I stay for a few more moments, absorbing Heather’s words. I let them land. I let them sting. Then I leave the cafe, and Lexy and I drive south in the yellow winter sun.
Chapter Fifty-One
Burke
FEBRUARY 2020—146 DAYS WITHOUT SKYE
I am numb. Empty. Brian Dunne says that based on his most recent conversation with Skye’s lawyer, I’m looking at a longer prison sentence than anticipated, somewhere between five and eight years.
Somewhere between five and eight years. That isn’t two years, which Brian originally mentioned as the cap. Two years was daunting, but fathomable. I survived one year at MCC; I could make it through two if I had to. But somewhere between five and eight? That’s five to eight years of my life I’ll never get back. Five to eight years I’ll be absent from the lives of my children.
I think about how I could be in prison when Garrett gets married and starts having babies, my grandkids. I think about how Hope could marry that boyfriend of hers while I’m still locked up. I think about Mags, eighteen-year-old Mags, with her inquisitive eyes and fragile self-esteem—I imagine her having to explain to her friends that her dad’s in jail, and why. I think about her graduation and the job interviews she’ll go on and how she’ll fall in love. And I think about me, sitting in a cell for five to eight years, missing all of it. I think about the year I already spent in jail, and all that I missed then—Hope’s birth for God’s sake.

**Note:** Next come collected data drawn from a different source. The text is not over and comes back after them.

AGORA 1.03 Corynebacterium kroppenstedtii DSM 44385: Nucleotide interconversion
Organism: Corynebacterium kroppenstedtii DSM 44385
60 reactions and 29 genes.

reaction | equation | compartment | EC | gene rule | PMID
deoxycytidine kinase | ATP + Deoxycytidine ⇌ ADP + dCMP + proton | cytosol | - | - | -
Cytidylate Kinase (dCMP) | ATP + dCMP ⇌ ADP + dCDP | cytosol | 2.7.4.13, 2.7.4.14, 2.7.4.25 | g.2752.peg.2035 | -
adenylate kinase (dCTP) | AMP + dCTP ⇌ ADP + dCDP | cytosol | - | 645127.4.peg.1848 | -
Nucleoside-Diphosphate Kinase (ATP:dCDP) | ATP + dCDP ⇌ ADP + dCTP | cytosol | 2.7.4.6 | g.2752.peg.948 | -
dCTP deaminase | dCTP + Water + proton → dUTP + Ammonium | cytosol | 3.5.4.13 | g.2752.peg.1533 | -
adenylate kinase (dUTP) | AMP + dUTP ⇌ ADP + dUDP | cytosol | - | 645127.4.peg.1848 | -
Nucleoside-Diphosphate Kinase (ATP:dUDP) | ATP + dUDP ⇌ ADP + dUTP | cytosol | 2.7.4.6 | g.2752.peg.948 | -
ATP:dUMP Phosphotransferase | ATP + dUMP ⇌ ADP + dUDP | cytosol | - | g.2752.peg.690 | -
Adenylate Kinase | AMP + ATP ⇌ 2 ADP | cytosol | 2.7.4.3 | 645127.4.peg.1848 | -
adenylate kinase (Inorganic triphosphate) | AMP + triphosphate(5-) ⇌ ADP + Diphosphate | cytosol | 2.7.4.3 | g.2752.peg.774 | -
Adentylate Kinase (GTP) | AMP + GTP ⇌ ADP + GDP | cytosol | 2.7.4.10, 2.7.4.4 | 645127.4.peg.1848 | -
Adenylate Cyclase | ATP → 3,5-cyclic AMP(1-) + Diphosphate | cytosol | 4.6.1.1 | g.2752.peg.1481 or g.2752.peg.1481 | -
ADPribose Diphosphatase | ADPribose + Water → AMP + 2 proton + alpha-D-Ribose 5-phosphate | cytosol | 3.6.1.13 | g.2752.peg.2052 | -
Adenylosuccinate Synthase | L-aspartate(1-) + GTP + IMP → N6-(1,2-Dicarboxyethyl)-AMP + GDP + 2 proton + hydrogenphosphate | cytosol | 6.3.4.4 | 645127.4.peg.1792 | -
3, 5-Bisphosphate Nucleotidase | Water + adenosine 3,5-bismonophosphate(4-) → AMP + hydrogenphosphate | cytosol | 3.1.3.7, 3.1.3.97 | unknown gene | -
Cytidylate Kinase (CMP) | ATP + CMP ⇌ ADP + CDP | cytosol | 2.7.4.14, 2.7.4.25 | g.2752.peg.2035 | -
adenylate kinase (CTP) | AMP + CTP ⇌ ADP + CDP | cytosol | - | 645127.4.peg.1848 | -
Nucleoside-Diphosphate Kinase (ATP:CDP) | ATP + CDP ⇌ ADP + CTP | cytosol | 2.7.4.6 | g.2752.peg.948 | -
dCTP deaminase | CTP + Water + proton → Ammonium + UTP | cytosol | 3.5.4.13 | g.2752.peg.1533 | -
CTP Synthase (NH3) | ATP + Ammonium + UTP → ADP + CTP + 2 proton + hydrogenphosphate | cytosol | 6.3.4.2 | g.2752.peg.2021 or g.2752.peg.2047 | -
Nucleoside-Diphosphate Kinase (ATP:UDP) | ATP + UDP ⇌ ADP + UTP | cytosol | 2.7.4.6 | 645127.4.peg.1399 | -
Uridine triphosphate:AMP phosphotransferase | AMP + UTP ⇌ ADP + UDP | cytosol | - | 645127.4.peg.1848 | -
Ribonucleoside-Diphosphate Reductase (CDP) | CDP + Reduced thioredoxin → dCDP + Water + Oxidized thioredoxin | cytosol | 1.17.4.1 | (g.2752.peg.372 or g.2752.peg.1284) and g.2752.peg.945 and g.2752.peg.999 | -
Deoxyguanylate Kinase (dGMP:ATP) | ATP + dGMP ⇌ ADP + dGDP | cytosol | 2.7.4.12, 2.7.4.13, 2.7.4.8 | g.2752.peg.690 or g.2752.peg.690 | -
adenylate kinase (dGTP) | AMP + dGTP ⇌ ADP + dGDP | cytosol | - | 645127.4.peg.1848 | -
Nucleoside-Diphosphate Kinase (ATP:dGDP) | ATP + dGDP ⇌ ADP + dGTP | cytosol | 2.7.4.6 | g.2752.peg.948 | -
Deoxyuridine Phosphorylase | Deoxyuridine + hydrogenphosphate ⇌ 2-Deoxy-D-ribose 1-phosphate + uracil | cytosol | 2.4.2.1, 2.4.2.2, 2.4.2.3 | g.2752.peg.1611 | -
IMP Dehydrogenase | Water + IMP + Nicotinamide adenine dinucleotide → proton + Nicotinamide adenine dinucleotide - reduced + Xanthosine 5-phosphate | cytosol | 1.1.1.205 | 645127.4.peg.206 or 645127.4.peg.331 or 645127.4.peg.332 | -
GMP Synthase | ATP + L-glutamine + Water + Xanthosine 5-phosphate → AMP + L-glutamate(1-) + GMP + 2 proton + Diphosphate | cytosol | 6.3.5.2 | 645127.4.peg.333 | -
Guanylate Kinase (GMP:ATP) | ATP + GMP ⇌ ADP + GDP | cytosol | 2.7.4.8 | g.2752.peg.690 or g.2752.peg.690 | -
guanylate kinase (GMPdATP) | dATP + GMP ⇌ dADP + GDP | cytosol | 2.7.4.8 | g.2752.peg.690 | -
adenylate kinase (dATP) | AMP + dATP ⇌ ADP + dADP | cytosol | - | 645127.4.peg.1848 | -
Nucleoside-Diphosphate Kinase (ATP:dADP) | ATP + dADP ⇌ ADP + dATP | cytosol | 2.7.4.6 | g.2752.peg.948 | -
ATP:AMP Phosphotransferase Ec:2.7.4.11 | ATP + dAMP(2-) ⇌ ADP + dADP | cytosol | - | g.2752.peg.774 | -
5-Nucleotidase (GMP) | GMP + Water → Guanosine + hydrogenphosphate | cytosol | 3.1.3.5 | - | -
Guanosine ribohydrolase | Guanosine + Water → Guanine + D-ribose | cytosol | 3.2.2.1, 3.2.2.8 | g.2752.peg.478 | -
5-Nucleotidase (XMP) | Water + Xanthosine 5-phosphate → hydrogenphosphate + xanthosine | cytosol | 3.1.3.5 | - | -
Purine-Nucleoside Phosphorylase (Xanthosine) | hydrogenphosphate + xanthosine ⇌ alpha-D-Ribose 1-phosphate + Xanthine | cytosol | 2.4.2.-, 2.4.2.1 | g.2752.peg.1611 | -
Purine-Nucleoside Phosphorylase (Adenosine) | Adenosine + hydrogenphosphate ⇌ Adenine + alpha-D-Ribose 1-phosphate | cytosol | 2.4.2.1 | g.2752.peg.1611 | -
Xanthosine hydrolase | Water + xanthosine → D-ribose + Xanthine | cytosol | 3.2.2.1 | g.2752.peg.478 | -
Inosine hydrolase | Water + Inosine → Hypoxanthine + D-ribose | cytosol | 3.2.2.1, 3.2.2.2, 3.2.2.8 | g.2752.peg.478 | -
Nucleoside-Diphosphate Kinase (ATP:GDP) | ATP + GDP ⇌ ADP + GTP | cytosol | 2.7.4.6 | g.2752.peg.948 | -
5-Nucleotidase (dAMP) | dAMP(2-) + Water → 2-deoxyadenosine + hydrogenphosphate | cytosol | 3.1.3.5, 3.1.3.89 | - | -
Deoxyadenosine Deaminase | 2-deoxyadenosine + Water + proton → Deoxyinosine + Ammonium | cytosol | 3.5.4.4 | g.2752.peg.908 | -
5-Nucleotidase (AMP) | AMP + Water → Adenosine + hydrogenphosphate | cytosol | 3.1.3.5 | - | -
Adenosine Kinase | Adenosine + ATP → ADP + AMP + proton | cytosol | 2.7.1.20, 2.7.1.74 | g.2752.peg.2112 | -
5-Nucleotidase (dGMP) | dGMP + Water → Deoxyguanosine + hydrogenphosphate | cytosol | 3.1.3.5, 3.1.3.89 | - | -
Ribonucleoside-Diphosphate Reductase (ADP) | ADP + Reduced thioredoxin → dADP + Water + Oxidized thioredoxin | cytosol | 1.17.4.1 | g.2752.peg.945 and g.2752.peg.999 and (g.2752.peg.1284 or g.2752.peg.372) | -
Ribonucleoside-Diphosphate Reductase (GDP) | GDP + Reduced thioredoxin → dGDP + Water + Oxidized thioredoxin | cytosol | 1.17.4.1 | (g.2752.peg.1284 or g.2752.peg.372) and g.2752.peg.999 and g.2752.peg.945 | -
Ribonucleoside-Diphosphate Reductase (UDP) | Reduced thioredoxin + UDP → dUDP + Water + Oxidized thioredoxin | cytosol | 1.17.4.1 | (g.2752.peg.1284 or g.2752.peg.372) and g.2752.peg.945 and g.2752.peg.999 | -
Sulfate Adenylyltransferase | ATP + proton + sulfate → 5-adenylyl sulfate(2-) + Diphosphate | cytosol | 2.7.7.4 | g.2752.peg.817 or g.2752.peg.389 | -
Thymidine Kinase (ATP:Thymidine) | ATP + Thymidine → ADP + dTMP + proton | cytosol | 2.7.1.145, 2.7.1.21 | - | -
DTMP Kinase | ATP + dTMP → ADP + dTDP | cytosol | 2.7.4.12, 2.7.4.13, 2.7.4.9 | g.2752.peg.558 | -
adenylate kinase (dTTP) | AMP + dTTP ⇌ ADP + dTDP | cytosol | - | 645127.4.peg.1848 | -
Nucleoside-Diphosphate Kinase (ATP:dTDP) | ATP + dTDP ⇌ ADP + dTTP | cytosol | 2.7.4.6 | g.2752.peg.948 | -
Nucleoside triphosphate pyrophosphorylase (dttp) | dTTP + Water → dTMP + proton + Diphosphate | cytosol | 3.6.1.19, 3.6.1.9 | - | -
Thymidylate Synthase | dUMP + 5,10-Methylenetetrahydrofolate → 7,8-Dihydrofolate + dTMP | cytosol | 2.1.1.45 | g.2752.peg.1556 | -
UMP Kinase | ATP + UMP ⇌ ADP + UDP | cytosol | 2.7.4.14, 2.7.4.22, 2.7.4.4 | 645127.4.peg.1200 | -
ITPcytidine 5-phosphotransferase | Cytidine + ITP(3-) → CMP + proton + IDP(3-) | cytosol | - | g.2752.peg.2035 | -
Nucleoside-Diphosphate Kinase (ATP:IDP) | ATP + IDP(3-) ⇌ ADP + ITP(3-) | cytosol | 2.7.4.6 | g.2752.peg.948 | -

Genes: 645127.4.peg.1848, g.2752.peg.774, g.2752.peg.1481, g.2752.peg.2112, g.2752.peg.2052, 645127.4.peg.1792, g.2752.peg.2021, g.2752.peg.2047, g.2752.peg.2035, g.2752.peg.908, g.2752.peg.1533, g.2752.peg.690, g.2752.peg.558, g.2752.peg.1611, 645127.4.peg.333, g.2752.peg.478, 645127.4.peg.206, 645127.4.peg.331, 645127.4.peg.332, g.2752.peg.948, 645127.4.peg.1399, g.2752.peg.945, g.2752.peg.999, g.2752.peg.1284, g.2752.peg.372, g.2752.peg.817, g.2752.peg.389, g.2752.peg.1556, 645127.4.peg.1200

According to Brian, the grand larceny charge is what’s fucking me. Bigamy, surprisingly, is a minor felony that’s essentially ignored in most criminal cases, but grand larceny is a grave crime, made graver by the high amount stolen and the fact that I’m unable to pay any of it back. The two million dollars is gone. A paper trail shows a mobile transfer I made to the bank account of a Georgina C. Lucas on October 3, the same Georgina Lucas who was our next-door neighbor for nearly twenty years. She died of lung cancer on October 28, three weeks later.